Bull co-authored the Australian Council of University Art and Design Schools submission to the Base Funding Review in 2011. ‘We’d argued to move funding from ‘Cluster 5’ (this year worth about $13,308 to the University per student) to ‘Cluster 7’ (this year $18.902 per student). Over 500 students, that would deliver $2 million a year. To the best of my knowledge this review was the last opportunity to have the funding problem addressed.’

He makes the point that in nearly a decade since that national review, nothing has changed.

Read: ‘I feel like I’ve been cheated’: proposed axing of Monash courses provokes dismay

Q7. Unique Bauhaus model

‘The ANU is one of the last bastions of the celebrated Bauhaus model, a point of difference that makes it unique on a world stage,’ Nixon told ArtsHub.

It was echoed by Benton: ‘ANU’s School of Art & Design is one of the last schools in Australia that offers a full suite of workshops. The scale of proposed cuts to these studio disciplines is devastating.’

But it was Craft ACT, a 50-year old organisation that supports craftspeople, designers and makers at every stage of practice, which captured the loss to the school’s legacy and influence.

‘The craft workshops at the school of art are respected internationally and have created a global identity for Canberra as a city of making and design excellence.  This is a welcome dimension to a city which is known for roundabouts and politicians,’ Craft ACT said in a statement.

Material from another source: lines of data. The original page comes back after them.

Gene lists read by software from the paper's tables and supplementary files (Rummagene). Names were converted to human gene symbols, whatever the organism studied; row order is not kept.

Genes (16): SNRNP200, SF3B3, PRPF6, TMEM171, PRPF38A, SEC13, LSM3, USP39, DCP2, SUPT5H, SNU13, DBR1, PRPF8, TRA2B, PTBP1, BUD13
Column: mbio.02575-21-sd002.xlsx-Categories_for_Fig7-Name_1

Genes (36): GCN1, RPL38, RPL31, RPL32, EIF3F, EIF3A, RPS18, RPS3A, RPS11, RPS21, EIF3G, DDX1, RPLP1, RPL3, EIF3D, MPHOSPH10, SRP54, NOP56, KRI1, EIF4G1, RPL4, EIF5, RPS16, RPS4X, RPL5, RPL6, NOP58, SEC63, RPS15, CNOT1, RPS2, EIF3I, EIF3B, ABCE1, RPS10, EIF5A
Column: mbio.02575-21-sd002.xlsx-Categories_for_Fig7-Name_2

Genes (14): SASS6, CETN2, RPA1, UBC, HAT1, AURKB, RFC4, MUS81, RANBP1, RACK1, RFC5, RFC1, RAN, MCM4
Column: mbio.02575-21-sd002.xlsx-Categories_for_Fig7-Name_3

Paper: PMC8561384
Gene lists read by software from the paper's tables and supplementary files (Rummagene). Names were converted to human gene symbols, whatever the organism studied; row order is not kept.

Genes (6): ZBTB16, MX1, PLSCR1, IFI44L, DDX60, USP18
Column: v1.xml-Table_1-Genes

Paper: PMC13729019
Paper: PMC12887450
Gene lists read by software from the paper's tables and supplementary files (Rummagene). Names were converted to human gene symbols, whatever the organism studied; row order is not kept.

Column: Supplemental_Fig_S1.pdf-0-ACA; Supplemental_Fig_S1.pdf-0-ACA_1
Genes (8): DOCK11, FBN2, FLVCR2, GCA, GCG, GUCY2C, QPCT, SFXN1
Paper: PMC9218854
Gene lists read by software from the paper's tables and supplementary files (Rummagene). Names were converted to human gene symbols, whatever the organism studied; row order is not kept.

Column: fvets-09-891492.nxml--Unnamed_0
Caption: Nine animals, seven dogs and two cats (D1-7, C1-2; **Table 1**)  Signalement, history and final diagnosis of the nine animals with sclerosing encapsulating peritonitisD1D2D3D4D5D6D7C1C2
Genes (5): DIO3, ACKR2, C2, MAB21L3, DIO2
Source: Rummagene, which extracts columns of genes from supplementary tables. Genes are given as human symbols even where the study used another organism, and not in the table's order.

Genes (139): AAAS AAGAB ABCF2 ADCY6 AKAP11 AMBRA1 ANAPC1 APEH AREG ARHGAP1 ASB16 ATF7 ATP11B AXIN1 BET1L BMP7 BSN CAPZA1 CCDC170 CDK15 CDKAL1 CENPW CEP112 CIMIP6 COL11A1 COLEC10 CPED1 CTNNB1 CYLD CYP19A1 DDN DDR2 DGKH DHH DNM3 DSPP EPDR1 ERCC1 ESR1 EYA1 FAM20C FAM3C FUBP3 GAL GALNT3 GNAZ GPATCH1 GRB10 HARBI1 HOXC4 HOXC5 HOXC6 HROB IBSP IDUA IFT172 INSIG2 JAG1 KANSL1 KAT5 KCNMA1 KIF2B KLF4 KLF6 KLHL42 LACTB2 LEKR1 LGR4 LRP4 LRP5 LUC7L MACF1 MARK3 MBL2 MEF2C MEF2D MEPE MIMS1 MLXIP MPP7 NAB1 NEMP2 NFATC1 NME8 NSF NTAN1 PDXDC1 PIGN PKDCC PKIA PPP1CB PPP6R3 PTPRD PTPRN2 RAB36 RELA RELCH RERE RHEBL1 RHPN2 RIC8B RPS6KA5 RSPH14 SALL1 SEM1 SEMA3D SFRP4 SLC1A3 SLC25A16 SLX4IP SMAD3 SMARCD3 SMG6 SOST SOX6 SP7 SPP1 SPTBN1 STARD3NL SUPT3H SUSD4 SUSD5 TESK2 TMEM135 TMEM175 TMEM263 TNFRSF11A TNFRSF11B TNFSF11 ULK4 USF3 WLS WNT16 WNT2B WNT4 XKR9 ZBTB40 ZFP42 ZNF652
Column: pone.0144531.s013.docx-0-S5_Table_Gene_titles_and_gene_ontology_function_terms_of_genes_associated_with_LS_an_FN_BMD_loci_at_FDR_0_01
Caption: nominally significant (p<0.05) Pearson correlations. Gene titles and ontology function terms are presented in **S5 Table**  Gene titles and gene ontology function terms of genes associated with LS an FN BMD loci at FDR <0.01(DOCX)  Click here for additional data file

Genes (41): AAGAB APEH AREG ATP11B BET1L BMP7 BSN CAPZA1 CEP112 CIMIP6 COLEC10 CPED1 DDN DSPP ERCC1 FANCL IFT172 KANSL1 KAT5 KIF2B KLF6 LGR4 MACF1 MLXIP NFATC1 PIGN RELA RERE SEM1 SLC1A3 SLC25A16 SLX4IP SMAD3 SUSD4 SUSD5 TMEM135 TMEM175 ULK4 WNT2B ZFP42 ZNF652
Column: pone.0144531.s011.docx-0-S3_Table_Identified_loci_containing_novel_SNPs_or_genes_associated_with_lumbar_spine_BMD_3
Caption: studies, e.g.[25,39,40]. The blocks were numbered as loci # in Table 1 and S2, **S3**  Identified loci containing novel SNPs or genes associated with lumbar spine BMD(DOCX)  Click here for additional data file

Paper: PMC4687843
Paper: PMC11026262
Gene lists read by software from the paper's tables and supplementary files (Rummagene). Names were converted to human gene symbols, whatever the organism studied; row order is not kept.

Column: 10875_2024_1705_MOESM1_ESM.pdf-6-Unnamed_0; 10875_2024_1705_MOESM8_ESM.xls-Sheet0-Table_S5_Immune_cell_subset_in_APDS1_patients_versus_controls
Genes (10): C2, C6, SLC10A7, C5, C9, ANXA2, IFI27, C3, C4A, C7

Column: 10875_2024_1705_MOESM7_ESM.xlsx-Panel1-6-Unnamed_6
Genes (5): CD38, ENTPD1, APC, B3GAT1, CCR6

Adding that these changes ‘will negatively impact our city and the national craft and design community.’ 

A GROWING DECIMATION OF ARTS EDUCATION

Sadly, this is an escalating narrative nationally.

Benton said: ‘Australia’s university sector has been hit especially hard by the pandemic this year without access to any of the Federal Government’s income support including JobKeeper. The sweeping cuts that are currently being made at all universities, targeting the arts and studio-based learning in particular, only exacerbate the impacts on students and staff.’

‘The key impacts of these proposals will be to diminish the capacity to teach, practice and research in key craft and design disciplines. In a very distinctive way, these impacts will be felt across the arts industry and community, across professional and amateur practices,’ added Bull.

He concluded: ‘I think it may be very difficult to modify the proposed changes given the extreme circumstances at present, but I couldn’t stay silent.’

To give your feedback to the Australian National University’s Managing Change Document for ANU College of Arts and Social Sciences, Research School of Humanities and the Arts. You can email directly to [email protected].

Feedback is not limited to ANU students and staff.

An Implementation Plan will be published in regard to staff cuts and studio closures by 14 December 2020, ahead of the 2021 academic year. All changes implemented by 11 January.

* Article amended late 2 December to correct quotations.